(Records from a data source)

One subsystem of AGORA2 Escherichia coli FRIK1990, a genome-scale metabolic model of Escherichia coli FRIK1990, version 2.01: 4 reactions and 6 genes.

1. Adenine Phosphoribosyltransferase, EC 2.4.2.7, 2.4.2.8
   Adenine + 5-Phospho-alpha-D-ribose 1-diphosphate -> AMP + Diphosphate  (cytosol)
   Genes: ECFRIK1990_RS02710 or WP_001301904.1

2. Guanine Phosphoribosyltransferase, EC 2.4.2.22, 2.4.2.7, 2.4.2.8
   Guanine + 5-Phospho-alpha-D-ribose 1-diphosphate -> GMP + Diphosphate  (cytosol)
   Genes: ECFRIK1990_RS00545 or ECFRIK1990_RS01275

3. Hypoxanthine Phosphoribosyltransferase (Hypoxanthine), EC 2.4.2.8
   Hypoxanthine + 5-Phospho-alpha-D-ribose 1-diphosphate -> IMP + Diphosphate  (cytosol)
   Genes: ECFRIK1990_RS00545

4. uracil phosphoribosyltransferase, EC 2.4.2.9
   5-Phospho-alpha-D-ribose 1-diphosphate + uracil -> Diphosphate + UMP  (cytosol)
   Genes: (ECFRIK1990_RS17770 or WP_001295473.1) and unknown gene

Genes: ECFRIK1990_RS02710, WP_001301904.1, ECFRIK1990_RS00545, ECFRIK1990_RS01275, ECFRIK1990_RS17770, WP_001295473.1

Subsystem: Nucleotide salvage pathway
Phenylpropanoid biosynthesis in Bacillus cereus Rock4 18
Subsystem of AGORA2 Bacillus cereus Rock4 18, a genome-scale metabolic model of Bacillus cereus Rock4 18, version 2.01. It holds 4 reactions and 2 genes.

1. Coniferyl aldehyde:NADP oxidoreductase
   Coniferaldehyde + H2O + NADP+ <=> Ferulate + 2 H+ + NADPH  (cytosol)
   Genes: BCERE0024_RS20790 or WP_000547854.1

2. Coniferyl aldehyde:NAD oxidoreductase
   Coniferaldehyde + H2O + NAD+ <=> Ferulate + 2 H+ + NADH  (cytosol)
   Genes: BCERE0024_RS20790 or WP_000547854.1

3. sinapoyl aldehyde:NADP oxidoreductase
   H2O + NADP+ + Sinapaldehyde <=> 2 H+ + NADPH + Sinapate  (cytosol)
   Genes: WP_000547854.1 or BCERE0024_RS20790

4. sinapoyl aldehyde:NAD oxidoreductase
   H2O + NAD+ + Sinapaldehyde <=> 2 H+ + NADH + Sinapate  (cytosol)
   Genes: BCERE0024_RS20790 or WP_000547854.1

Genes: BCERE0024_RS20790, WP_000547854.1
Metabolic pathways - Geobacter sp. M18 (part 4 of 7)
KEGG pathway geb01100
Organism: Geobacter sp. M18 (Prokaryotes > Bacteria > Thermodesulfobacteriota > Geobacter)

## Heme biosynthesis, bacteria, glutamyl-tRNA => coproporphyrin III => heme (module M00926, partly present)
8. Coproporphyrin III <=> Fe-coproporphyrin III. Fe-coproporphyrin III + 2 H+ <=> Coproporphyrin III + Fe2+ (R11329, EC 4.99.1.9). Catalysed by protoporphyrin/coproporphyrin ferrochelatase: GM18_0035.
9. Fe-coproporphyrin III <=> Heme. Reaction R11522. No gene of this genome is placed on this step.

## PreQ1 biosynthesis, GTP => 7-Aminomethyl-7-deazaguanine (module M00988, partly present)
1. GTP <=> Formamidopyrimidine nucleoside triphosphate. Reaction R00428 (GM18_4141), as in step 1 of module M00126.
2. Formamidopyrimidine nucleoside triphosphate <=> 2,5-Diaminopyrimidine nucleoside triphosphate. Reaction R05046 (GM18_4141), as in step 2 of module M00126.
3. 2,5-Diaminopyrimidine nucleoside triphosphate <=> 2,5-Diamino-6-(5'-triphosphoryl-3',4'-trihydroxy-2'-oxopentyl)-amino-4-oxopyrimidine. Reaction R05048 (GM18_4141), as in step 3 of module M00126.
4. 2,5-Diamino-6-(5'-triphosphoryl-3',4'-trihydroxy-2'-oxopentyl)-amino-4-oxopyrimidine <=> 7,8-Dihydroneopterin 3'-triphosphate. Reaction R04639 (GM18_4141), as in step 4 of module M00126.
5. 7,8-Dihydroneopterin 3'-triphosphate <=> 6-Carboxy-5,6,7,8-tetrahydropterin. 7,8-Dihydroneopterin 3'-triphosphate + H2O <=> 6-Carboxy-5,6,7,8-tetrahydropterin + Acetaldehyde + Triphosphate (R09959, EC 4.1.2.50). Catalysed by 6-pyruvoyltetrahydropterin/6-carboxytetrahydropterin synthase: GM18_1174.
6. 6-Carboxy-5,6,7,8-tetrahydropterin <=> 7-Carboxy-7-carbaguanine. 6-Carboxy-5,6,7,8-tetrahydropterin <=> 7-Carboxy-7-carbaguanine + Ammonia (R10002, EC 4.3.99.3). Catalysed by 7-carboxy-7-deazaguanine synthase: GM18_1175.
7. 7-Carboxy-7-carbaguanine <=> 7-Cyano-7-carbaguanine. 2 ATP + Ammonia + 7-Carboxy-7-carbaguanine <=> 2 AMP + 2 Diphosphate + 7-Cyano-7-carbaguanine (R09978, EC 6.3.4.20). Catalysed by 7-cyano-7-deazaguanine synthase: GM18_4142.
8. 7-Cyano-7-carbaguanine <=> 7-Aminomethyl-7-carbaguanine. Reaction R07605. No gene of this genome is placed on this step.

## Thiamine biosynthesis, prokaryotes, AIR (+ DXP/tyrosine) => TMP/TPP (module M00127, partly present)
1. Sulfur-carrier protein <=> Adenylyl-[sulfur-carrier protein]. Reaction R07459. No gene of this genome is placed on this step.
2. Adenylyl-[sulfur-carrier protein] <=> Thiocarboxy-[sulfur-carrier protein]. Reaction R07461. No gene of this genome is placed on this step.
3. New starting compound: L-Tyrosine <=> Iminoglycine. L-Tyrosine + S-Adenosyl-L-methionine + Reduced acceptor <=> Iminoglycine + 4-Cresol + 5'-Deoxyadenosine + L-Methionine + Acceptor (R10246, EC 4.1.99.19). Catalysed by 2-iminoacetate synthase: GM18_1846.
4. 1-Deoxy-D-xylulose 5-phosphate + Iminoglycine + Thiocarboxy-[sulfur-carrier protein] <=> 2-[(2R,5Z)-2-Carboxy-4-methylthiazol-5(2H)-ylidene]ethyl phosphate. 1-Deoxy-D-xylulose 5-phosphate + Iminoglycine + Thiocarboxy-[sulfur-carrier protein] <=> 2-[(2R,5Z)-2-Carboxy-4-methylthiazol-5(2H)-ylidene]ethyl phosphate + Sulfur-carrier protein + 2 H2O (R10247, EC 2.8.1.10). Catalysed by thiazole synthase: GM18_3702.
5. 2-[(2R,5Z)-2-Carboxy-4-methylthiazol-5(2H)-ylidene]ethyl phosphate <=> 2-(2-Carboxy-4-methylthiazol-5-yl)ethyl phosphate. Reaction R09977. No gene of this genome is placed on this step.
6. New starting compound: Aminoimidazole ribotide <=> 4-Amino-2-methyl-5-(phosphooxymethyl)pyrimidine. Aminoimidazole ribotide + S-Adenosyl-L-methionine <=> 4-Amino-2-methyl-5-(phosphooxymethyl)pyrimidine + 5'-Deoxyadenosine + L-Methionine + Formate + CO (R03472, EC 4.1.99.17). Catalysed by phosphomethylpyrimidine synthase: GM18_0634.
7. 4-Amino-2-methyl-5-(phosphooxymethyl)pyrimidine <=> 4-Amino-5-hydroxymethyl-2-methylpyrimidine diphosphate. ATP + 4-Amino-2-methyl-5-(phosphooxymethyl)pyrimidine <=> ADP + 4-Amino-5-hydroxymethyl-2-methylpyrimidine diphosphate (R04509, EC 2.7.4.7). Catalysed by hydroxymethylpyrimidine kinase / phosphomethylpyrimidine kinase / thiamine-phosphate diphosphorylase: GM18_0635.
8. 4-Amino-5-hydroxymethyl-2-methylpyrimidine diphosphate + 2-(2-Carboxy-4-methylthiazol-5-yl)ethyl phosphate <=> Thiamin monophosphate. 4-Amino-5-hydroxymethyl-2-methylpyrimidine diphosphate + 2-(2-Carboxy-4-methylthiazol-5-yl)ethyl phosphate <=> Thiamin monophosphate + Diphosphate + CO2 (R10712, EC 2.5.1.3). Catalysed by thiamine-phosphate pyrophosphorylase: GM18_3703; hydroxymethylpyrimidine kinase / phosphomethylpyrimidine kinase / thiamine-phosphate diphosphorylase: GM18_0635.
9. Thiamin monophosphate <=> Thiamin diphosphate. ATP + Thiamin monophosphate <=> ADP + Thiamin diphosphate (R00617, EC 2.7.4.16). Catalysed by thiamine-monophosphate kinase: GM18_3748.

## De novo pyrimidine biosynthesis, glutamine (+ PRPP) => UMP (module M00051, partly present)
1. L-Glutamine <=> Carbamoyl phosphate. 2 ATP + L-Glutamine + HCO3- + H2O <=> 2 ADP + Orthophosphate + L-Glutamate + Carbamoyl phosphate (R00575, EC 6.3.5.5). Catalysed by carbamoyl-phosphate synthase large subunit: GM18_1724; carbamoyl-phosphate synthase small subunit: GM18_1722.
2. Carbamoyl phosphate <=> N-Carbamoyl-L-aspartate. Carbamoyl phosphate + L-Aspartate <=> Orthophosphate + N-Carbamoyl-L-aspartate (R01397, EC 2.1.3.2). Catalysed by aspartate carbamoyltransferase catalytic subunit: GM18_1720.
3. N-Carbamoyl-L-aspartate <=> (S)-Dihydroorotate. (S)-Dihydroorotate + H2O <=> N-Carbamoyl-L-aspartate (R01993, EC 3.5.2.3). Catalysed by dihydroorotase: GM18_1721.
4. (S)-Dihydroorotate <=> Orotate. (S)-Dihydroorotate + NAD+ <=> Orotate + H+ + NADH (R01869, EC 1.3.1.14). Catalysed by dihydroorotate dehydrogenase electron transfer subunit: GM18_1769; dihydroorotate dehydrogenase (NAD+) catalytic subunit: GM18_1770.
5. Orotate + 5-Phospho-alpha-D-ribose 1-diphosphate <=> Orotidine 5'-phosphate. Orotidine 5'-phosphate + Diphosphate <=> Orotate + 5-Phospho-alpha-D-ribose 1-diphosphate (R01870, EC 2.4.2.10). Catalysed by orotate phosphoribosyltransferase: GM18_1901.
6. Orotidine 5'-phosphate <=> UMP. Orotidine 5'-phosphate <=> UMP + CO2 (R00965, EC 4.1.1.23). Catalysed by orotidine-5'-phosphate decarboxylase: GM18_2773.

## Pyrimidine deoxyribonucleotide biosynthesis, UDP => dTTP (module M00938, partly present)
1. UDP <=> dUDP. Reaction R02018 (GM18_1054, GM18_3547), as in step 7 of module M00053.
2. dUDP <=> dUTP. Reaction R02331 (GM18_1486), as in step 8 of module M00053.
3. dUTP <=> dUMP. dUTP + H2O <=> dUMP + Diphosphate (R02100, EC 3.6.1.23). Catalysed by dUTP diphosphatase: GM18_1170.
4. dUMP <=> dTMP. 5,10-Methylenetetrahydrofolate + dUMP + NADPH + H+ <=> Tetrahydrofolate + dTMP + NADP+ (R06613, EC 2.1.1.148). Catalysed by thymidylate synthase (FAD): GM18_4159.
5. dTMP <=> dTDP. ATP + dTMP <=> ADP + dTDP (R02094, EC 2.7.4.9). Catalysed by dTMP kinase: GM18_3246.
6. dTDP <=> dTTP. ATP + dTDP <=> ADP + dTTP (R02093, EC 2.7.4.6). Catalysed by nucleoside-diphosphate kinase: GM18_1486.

● Problem to solve: Above are the records; from them, give again exactly the lines from the one containing "Genes: (ECFRIK1990_RS17770 or" to the one containing "8. Coproporphyrin III", both lines included, and nothing more.

● Written reply:
   Genes: (ECFRIK1990_RS17770 or WP_001295473.1) and unknown gene

Genes: ECFRIK1990_RS02710, WP_001301904.1, ECFRIK1990_RS00545, ECFRIK1990_RS01275, ECFRIK1990_RS17770, WP_001295473.1

Subsystem: Nucleotide salvage pathway
Phenylpropanoid biosynthesis in Bacillus cereus Rock4 18
Subsystem of AGORA2 Bacillus cereus Rock4 18, a genome-scale metabolic model of Bacillus cereus Rock4 18, version 2.01. It holds 4 reactions and 2 genes.

1. Coniferyl aldehyde:NADP oxidoreductase
   Coniferaldehyde + H2O + NADP+ <=> Ferulate + 2 H+ + NADPH  (cytosol)
   Genes: BCERE0024_RS20790 or WP_000547854.1

2. Coniferyl aldehyde:NAD oxidoreductase
   Coniferaldehyde + H2O + NAD+ <=> Ferulate + 2 H+ + NADH  (cytosol)
   Genes: BCERE0024_RS20790 or WP_000547854.1

3. sinapoyl aldehyde:NADP oxidoreductase
   H2O + NADP+ + Sinapaldehyde <=> 2 H+ + NADPH + Sinapate  (cytosol)
   Genes: WP_000547854.1 or BCERE0024_RS20790

4. sinapoyl aldehyde:NAD oxidoreductase
   H2O + NAD+ + Sinapaldehyde <=> 2 H+ + NADH + Sinapate  (cytosol)
   Genes: BCERE0024_RS20790 or WP_000547854.1

Genes: BCERE0024_RS20790, WP_000547854.1
Metabolic pathways - Geobacter sp. M18 (part 4 of 7)
KEGG pathway geb01100
Organism: Geobacter sp. M18 (Prokaryotes > Bacteria > Thermodesulfobacteriota > Geobacter)

## Heme biosynthesis, bacteria, glutamyl-tRNA => coproporphyrin III => heme (module M00926, partly present)
8. Coproporphyrin III <=> Fe-coproporphyrin III. Fe-coproporphyrin III + 2 H+ <=> Coproporphyrin III + Fe2+ (R11329, EC 4.99.1.9). Catalysed by protoporphyrin/coproporphyrin ferrochelatase: GM18_0035.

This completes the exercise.